Fred and Laura Maucher Memorial Scholarship
The Fred and Laura Maucher Memorial Scholarship does not need a photograph of its donors for a clear picture to emerge about what they were like. It is their legacy that brings them into focus—as loyal Lutherans, successful investors and conscientious stewards of their resources. From their gifts to California Lutheran University, it is easy to see that they also loved and supported Lutheran higher education.
Laura Maucher first contacted CLC in March 1981 after the death of her husband. She was then living in Leisure World in Seal Beach, California. She wanted to sell her home there in order to move to La Serena Retirement Village in Thousand Oaks.

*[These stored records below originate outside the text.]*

Mycolic acid biosynthesis - Candidatus Lucifugimonas marina
KEGG pathway lmaj00074
Organism: Candidatus Lucifugimonas marina (Prokaryotes > Bacteria > Chloroflexota > Lucifugimonas)
Only part of this genome's gene assignments is listed here.
Class: Metabolism > Lipid metabolism

Mycolic acids are alpha-alkyl, beta-hydroxy long-chain fatty acids, which are essential components of the cell walls of mycobacteria and related bacteria such as Nocardia and Rhodococcus. The structures of mycolic acids are composed of a meromycolic chain and an alpha-branch. Functional groups and carbon chain lengths vary depending on the genus, species and strain levels of bacteria. Corynebacteria also synthesize mycolic acids, called corynomycolic acids, which are shorter and less modified than mycobacterial mycolic acids. In mycobacteria, the biosynthetic pathway starts with de novo synthesis and elongation of fatty acids by FAS I and FAS II, respectively. FAS II products undergo further elongation, desaturation and modification to produce meromycolic acids, while carboxylation of very-long-chain acyl-CoA further elongated by FAS I yields carboxyacyl-CoA (alpha-branch). Mycolic beta-ketoester formed by condensation of the activated meromycolic chain and the carboxylated acyl chain, upon reduction, leads to the mature mycolate, TMM (trehalose monomycolate). Mycolyltransferase (Ag85) then catalyzes the transfer of a mycolate from TMM to the cell wall arabinogalactan and to other TMMs to form mAGP and TDM (trehalose dimycolate), respectively.

Reactions
Malonyl-CoA + Acyl-carrier protein => Malonyl-[acyl-carrier protein]. Malonyl-CoA + Acyl-carrier protein <=> CoA + Malonyl-[acyl-carrier protein] (R01626, EC 2.3.1.39). Catalysed by [acyl-carrier-protein] S-malonyltransferase: fabD (GKN94_02410).
Apo-[acyl-carrier protein] => Acyl-carrier protein. CoA + Apo-[acyl-carrier protein] <=> Adenosine 3',5'-bisphosphate + Acyl-carrier protein (R01625, EC 2.7.8.7). Catalysed by holo-[acyl-carrier protein] synthase: acpS (GKN94_05205).
# Amino acid metabolism > shikimate group amino acid biosynthesis > tryptophan > indole-3-glycerol phosphate synthase

Organism: Physcomitrium patens
Source: MapMan bin assignment (MapMan store resource 542)

Genes assigned to this bin (1):
- pp3c10_25830v3.1

Identifier: 4.5.3.4
Parent terms: is a Amino acid metabolism > shikimate group amino acid biosynthesis > tryptophan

With the help of CLC’s Ken Siegele, executive director of California Lutheran Educational Foundation, she accomplished both goals and soon became a neighbor as well as a friend of Cal Lutheran.
After her move to Thousand Oaks, Mrs. Maucher became active in Ascension Lutheran Church. She made friends easily and enjoyed having them visit her in her home. One of the first things her guests would notice was her marvelous needlework displayed throughout her home.
With Ken Siegele as her trustee and with the proceeds of the sale of her home in hand, Mrs. Maucher created the Fred and Laura Maucher Memorial Scholarship. She chose to designate it for premedical and/or pre-seminary students at CLC.
But her gifts did not stop there. After her death in 1987, Mrs. Maucher bequeathed her estate California Lutheran University and Luther Northwestern Theological Seminary in Minnesota in equal shares. Her gift to Cal Lutheran enabled CLU to award generous scholarships to several students every year.
For many years following Mrs. Maucher’s death, CLU received quarterly checks from the national Evangelical Lutheran Church in America (ELCA) office, dividends from investments made years earlier by this savvy couple. Their story is a clear demonstration to recipients of the Fred and Laura Maucher Memorial Scholarship of the couple’s Christian stewardship in action.